Exercise prompt:
Start the output with the opening line of the listing below and continue, reproducing each line exactly, up to and including the line that contains "Caption: sub-clusters revealed".

Information supplied:
═══

Column: 41467_2021_20892_MOESM7_ESM.xlsx-Supplemental_Table_2_OPC_marker-gene
Caption: sub-clusters revealed a number of differences between them (Fig. 5c, d and Supplementary Data **2**)  Supplementary Data 2
Genes (1135): ABCD3 ABHD2 ACAT1 ACAT2 ACLY ACTB ACTN2 ACYP1 ADAR ADD1 ADH5 ADK AFAP1L2 AFMID AGT AIMP2 AK2 AK3 AKIRIN1 ALAD ALDOA AMOTL2 ANAPC11 ANGPT1 ANP32B ANP32E ANXA5 ANXA6 AP1S2 AP2S1 APCDD1 APLP1 APOD APOO APP AQP4 ARFGEF3 ARHGAP11A ARHGAP12 ARHGAP5 ARK2C ARL2BP ARL3 ARL4A ARL6IP1 ARL6IP6 ARPC5 ASF1B ASIC1 ASPM ASRGL1 ATAD2 ATAD5 ATCAY ATG12 ATP1A1 ATP1B1 ATP1B2 ATP5F1D ATP5IF1 ATP5MC3 ATP5MJ ATP6AP1 ATP6V0E1 ATP6V0E2 AURKA AURKB B2M BAALC BABAM1 BAD BARD1 BAZ1B BCAN BCAS1 BCL7A BEX2 BIN1 BIRC5 BLCAP BPHL BRCA1 BRCA2 BRD3 BRD7 BTN2A2 BUB1 BUB1B BUB3 C14orf119 C1QBP C1orf21 C21orf58 CA10 CACYBP CADM2 CADM3 CADM4 CALM1 CALM2 CALR CALU CAMK2N1 CAMSAP2 CAP1 CARD19 CARHSP1 CARS1 CASP3 CBR4 CBX1 CBX5 CCDC14 CCDC167 CCDC18 CCDC34 CCDC47 CCDC77 CCDC80 CCDC85B CCNA2 CCNB1 CCNB2 CCNE2 CCP110 CCSER2 CCT5 CD200 CD24 CD59 CD63 CD9 CD99 CDC45 CDC6 CDCA2 CDCA3 CDCA4 CDCA5 CDCA7 CDCA7L CDCA8 CDK1 CDK18 CDK2 CDK2AP2 CDK5RAP2 CDK6 CDKN2C CDKN2D CDKN3 CENPC CENPE CENPF CENPH CENPK CENPL CENPM CENPN CENPU CENPW CENPX CEP135 CEP152 CEP170 CEP57 CEP78 CFAP20 CFI CHAF1A CHCHD2 CHEK1 CHEK2 CHGA CHML CHMP2A CHMP2B CHN2 CHST8 CIAO2A CIAO2B CILK1 CIP2A CISD2 CKAP2 CKAP2L CKAP5 CKB CKLF CKS1B CKS2 CLASP2 CLDN11 CLIC4 CLSPN CLU CMC2 CNN3 CNP CNPY2 CNTN1 COA1 COA3 COL11A1 COL5A3 COL9A1 COL9A3 COMMD4 COPB2 COPS3 COPS6 COPZ1 COQ2 COTL1 COX4I1 COX8A CPAP CRABP1 CRB1 CREBBP CRELD2 CRIP2 CRYL1 CSE1L CSRP2 CST3 CTDSPL2 CTNNA1 CTNNA2 CTNNAL1 CTTNBP2NL CWC22 CXADR CYP51A1 DARS1 DBF4 DBI DBP DCK DCLK2 DCTN3 DCX DCXR DDB1 DDIT4 DDX39A DECR1 DEK DEPDC1 DFFA DHCR7 DHFR DIAPH1 DIAPH3 DKK3 DLG1 DLGAP5 DLL3 DNAJB11 DNAJC1 DNAJC9 DNM3 DNMT1 DNPH1 DOCK4 DONSON DPP6 DPP7 DPYSL2 DPYSL5 DSN1 DST DSTN DTL DTNBP1 DTYMK DUSP6 DUT DYNC1LI2 DYNC2I2 DYNLL1 E2F3 ECT2 EDEM3 EDNRB EEF1A1 EEF2 EGR1 EIF2AK2 EIF2AK4 EIF3E EIF4A3 ELAVL1 ELAVL3 ELAVL4 ELF2 ELOVL5 EMC10 ENO1 ENOPH1 ENPP6 EPB41L2 EPHB1 EPN2 EPS8 ERBB3 ERCC3 ESCO1 ESCO2 ETV1 EXO1 EXOC1 EXOSC8 EXOSC9 EZH2 EZR FABP5 FABP7 FAM111A FAM111B FAM13C FAM199X FAM3C FAM89A FANCD2 FANCI FBXO11 FBXO5 FDFT1 FDPS FEN1 FERMT1 FERMT2 FEZ1 FGF12 FGFBP3 FIBIN FKBP2 FMNL2 FNBP1L FNDC3A FOS FOXM1 FRMD4A FRMD4B FTL FUS FXYD6 FYN GADD45G GALNT13 GAP43 GATM GFAP GFOD2 GGCT GGH GINS1 GINS2 GLIPR2 GLO1 GLTP GLUL GMNN GMPS GNAI1 GNAS GNB4 GNG2 GNG4 GNG5 GNG7 GNPDA1 GOLGA8A GOLGB1 GOLIM4 GPATCH4 GPC3 GPR155 GPR158 GPR17 GPR37L1 GPSM2 GPX1 GRIA2 GSPT1 GSTK1 GSTO1 GSTP1 GTF3A GTSE1 H1-2 H1-3 H1-4 H1-5 H2AC20 H2AC25 H2AC6 H2AX H2AZ1 H2AZ2 H3-3A H3-3B H4C3 HADH HADHA HADHB HAND2 HAS2 HAT1 HAUS3 HAUS6 HAUS8 HDAC2 HELLS HERPUD1 HES1 HES4 HES5 HES6 HEY1 HINT1 HINT2 HIP1 HIPK2 HIRIP3 HJURP HLA-A HLA-B HLA-C HM13 HMGB1 HMGB2 HMGB3 HMGCS1 HMGN1 HMGN2 HMGN5 HMGXB4 HMMR HNRNPA1L3 HNRNPA2B1 HNRNPA3 HNRNPD HNRNPF HNRNPL HOPX HOXB5 HOXB7 HP1BP3 HPCAL1 HPF1 HS3ST1 HSDL2 HSP90AA1 HSPA5 HSPD1 ID2 IDH2 IDH3G IDI1 IER2 IER3IP1 IFI16 IFI6 IFIT1 IFITM3 IFT20 IFT25 IGF2 IGFBP5 ILK IMPDH2 INA INSIG1 IQGAP3 ISG15 ITGAV ITGB8 ITM2C ITPR2 JADE1 JAM3 JKAMP KANK1 KCND2 KCNIP1 KCNJ16 KCTD12 KDELR1 KDM5B KHDRBS3 KIAA0408 KIDINS220 KIF11 KIF14 KIF15 KIF18A KIF20B KIF21A KIF22 KIF23 KIF2C KIF3A KIF4A KIFAP3 KIFC1 KLF6 KLHDC8A KNL1 KNSTRN KPNA2 KTN1 LAGE3 LAMA4 LAMP1 LAPTM4A LBH LCORL LDLR LEPROT LGALS3BP LHFPL6 LIG1 LIMA1 LIN9 LIX1 LMAN2 LMNB1 LMNB2 LNPK LRPAP1 LRR1 LRRC4C LRRC75A LRRCC1 LRRN1 LSAMP LSM3 LSM4 LSM5 LSS LUC7L3 LUZP2 MACROH2A1 MACROH2A2 MAD2L1 MALSU1 MANF MAP1B MAP2 MAP4K4 MAPRE1 MARCKSL1 MASP1 MASTL MATR3 MBNL1 MBP MCM10 MCM2 MCM3 MCM4 MCM5 MCM6 MCM7 MCM8 MDH2 MEA1 MELK MEST MFSD6 MGLL MGME1 MIDN MIF MIS18A MIS18BP1 MKI67 MKKS MKRN1 MLF2 MLLT11 MMAB MMD MMP16 MND1 MOB3B MOG MPZL1 MRPL21 MRPL24 MRPL47 MRPL51 MRPS18C MRPS23 MSH2 MSI2 MSMO1 MT-ATP6 MT-ATP8 MT-CO2 MT-ND2 MT-ND3 MT-ND4L MT2A MT3 MXD3 MYH10 MYL6 MYO10 MYO5A MYRF MZT1 MZT2A NASP NAV1 NAXE NCALD NCAM2 NCAPD2 NCAPD3 NCAPG NCAPG2 NCAPH NCAPH2 NDC80 NDFIP1 NDUFA5 NDUFA6 NDUFB1 NDUFB5 NDUFB8 NDUFV1 NECAP1 NEFM NEGR1 NEK2 NENF NETO2 NEU4 NFASC NFIB NIPSNAP2 NKAIN4 NKX2-2 NME3 NMNAT2 NMU NNAT NOLC1 NOP56 NREP NRM NRXN1 NSD2 NSG1 NSG2 NSL1 NSMCE4A NSRP1 NTM NTRK2 NUCB2 NUCKS1 NUDCD2 NUDT1 NUDT21 NUDT5 NUDT9 NUF2 NUP107 NUP42 NUP88 NUSAP1 NXT1 OAT ODC1 OIP5 OLFM1 OMG OPCML ORC6 OSBPL1A P2RX7 P4HB PA2G4 PACC1 PADI2 PAICS PAK3 PAPSS1 PARP1 PARP2 PBK PBRM1 PCDH11X PCDH7 PCDHGB6 PCLAF PCM1 PCMTD2 PCNA PDGFRA PDHB PDIA6 PDLIM3 PDLIM4 PDLIM5 PEA15 PEG10 PELI1 PFDN4 PFN2 PGAM1 PGM3 PGRMC1 PHF19 PHF5A PHGDH PHLDA1 PIGM PIK3R1 PIMREG PIN1 PIR PKMYT1 PKP4 PLAAT1 PLCB1 PLEKHB1 PLLP PLP1 PLPBP PLPP3 PLPPR1 PMF1 PMP2 PNKD PNRC1 PNRC2 POC1A POLA1 POLD2 POLD3 POLE3 POLR2B POLR2E PON2 PPFIBP1 PPIA PPIB PPIF PPP1CC PPP1R16B PPP1R2 PPP2R2B PPP2R5C PRADC1 PRC1 PRDX1 PRDX2 PRDX4 PRICKLE1 PRIM1 PRR11 PSAP PSAT1 PSIP1 PSMB2 PSMB8 PSMB9 PSMC3IP PSMD10 PSMD7 PSME1 PSME2 PSRC1 PTBP1 PTGDS PTGES3 PTPRE PTPRO PTRH2 PTTG1 PTTG1IP QDPR QKI RAB13 RAB31 RAB33A RACGAP1 RACK1 RAD18 RAD21 RAD51 RAD51AP1 RAMP1 RAN RANBP1 RAP2A RASGEF1B RASSF4 RB1 RBBP4 RBBP7 RBBP8 RBL1 RBM22 RBM33 RBM6 RBP1 RBPJ RDH11 RDX RECQL REEP3 RFC1 RFC2 RFC3 RFC4 RFC5 RFTN2 RGS16 RGS2 RHEB RHOA RHOC RHOQ RIMS2 RIT2 RMDN3 RMI1 RNASEH2A RNASEH2B RNASEH2C RND2 RND3 RNF13 RNF130 RPA1 RPA2 RPA3 RPH3A RPL10A RPL12 RPL13 RPL18A RPL22L1 RPL23 RPL26 RPL28 RPL34 RPL36 RPL36A RPL37 RPL39 RPL41 RPL5 RPL7 RPL8 RPL9 RPLP1 RPP30 RPS14 RPS15 RPS2 RPS27L RPS29 RPS4X RPSA2 RRM1 RRM2 RRP7A RSBN1 RSF1 RSRC1 RTKN2 RTN1 RTN4 RTRAF RUFY3 RUVBL1 S100A10 S100B SAC3D1 SAE1 SAP30BP SASS6 SAT1 SBDS SCARB2 SCCPDH SCD SCFD1 SCG2 SCG5 SCML1 SCPEP1 SCRG1 SDCBP SDF2L1 SDF4 SDHD SEC11C SELENOT SEMA4D SEMA5A SEMA5B SEMA6D SERINC1 SERINC5 SERPINE2 SFPQ SFSWAP SFT2D1 SGCD SGK1 SGO1 SGO2 SH3BGRL SH3KBP1 SHCBP1 SHISA9 SIRT2 SIVA1 SKA1 SKA3 SKIC8 SKIL SLBP SLC1A1 SLC25A1 SLC25A11 SLC25A3 SLC25A5 SLC39A1 SLC44A1 SLF1 SLU7 SMAD5 SMARCE1 SMC1A SMC2 SMC3 SMC4 SMC5 SMC6 SMCHD1 SMIM18 SMIM20 SMIM8 SMOC1 SMS SNRPB SNRPG SNU13 SNX10 SNX22 SOX10 SOX11 SOX4 SOX6 SOX9 SPAG5 SPAG9 SPARC SPATA6 SPC24 SPC25 SPDL1 SPTBN1 SRCIN1 SREBF2 SRI SRPRA SRRM3 SRRT SRSF10 SRSF2 SRSF3 SRSF7 SRSF9 SSRP1 ST3GAL5 ST8SIA5 STARD7 STAT1 STAU1 STMN1 STMN2 STMN4 STRN STX4 SULF2 SUPT16H SUZ12 SVIP SYF2 SYNE2 SYT4 TACC3 TAF5 TAGLN3 TALDO1 TAP1 TCEAL9 TCF12 TCF7L2 TECR TERF2IP TEX30 TGS1 THSD7A TIMELESS TIMM13 TIMM9 TIMP1 TIMP2 TIMP3 TK1 TM4SF1 TM7SF2 TM7SF3 TMCC3 TMED4 TMEFF2 TMEM106C TMEM108 TMEM123 TMEM128 TMEM14B TMEM163 TMEM205 TMEM237 TMEM258 TMEM35A TMEM41B TMEM59 TMEM63A TMEM97 TMOD1 TMPO TMSB10 TMSB15A TMSB4X TMTC4 TMX1 TNFRSF21 TNR TNRC6A TNS2 TNS3 TOP2A TOPBP1 TOX TOX3 TOX4 TPI1 TPM4 TPX2 TRAF3IP2 TRAF4 TRIAP1 TRIB2 TRIM2 TRIM9 TRIO TRIP11 TRIP13 TROAP TSC22D4 TSPO TTC3 TTK TUBA1A TUBA1B TUBB TUBB2B TUBB4B TUBB6 TUBG1 TXNIP TYMS UBE2C UBE2F UBE2G1 UBE2T UBR7 UBXN1 UCHL5 UGT8 UHRF1 UNG UQCRFS1 USP1 USP34 VBP1 VCAN VDAC1 VDAC3 VIM VPS13C VPS26A VPS29 VRK1 WASF1 WASF3 WASL WBP11 WDHD1 WDR76 WLS WSB1 WSCD1 WWTR1 XRCC2 YEATS4 YWHAG YWHAH YY1 ZBTB20 ZC3H7A ZCCHC24 ZEB2 ZFP36L2 ZFYVE16 ZGRF1 ZKSCAN1 ZMYND8 ZNF488 ZNF608 ZNF714 ZWILCH ZWINT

═══

Written solution:
Column: 41467_2021_20892_MOESM7_ESM.xlsx-Supplemental_Table_2_OPC_marker-gene
Caption: sub-clusters revealed a number of differences between them (Fig. 5c, d and Supplementary Data **2**)  Supplementary Data 2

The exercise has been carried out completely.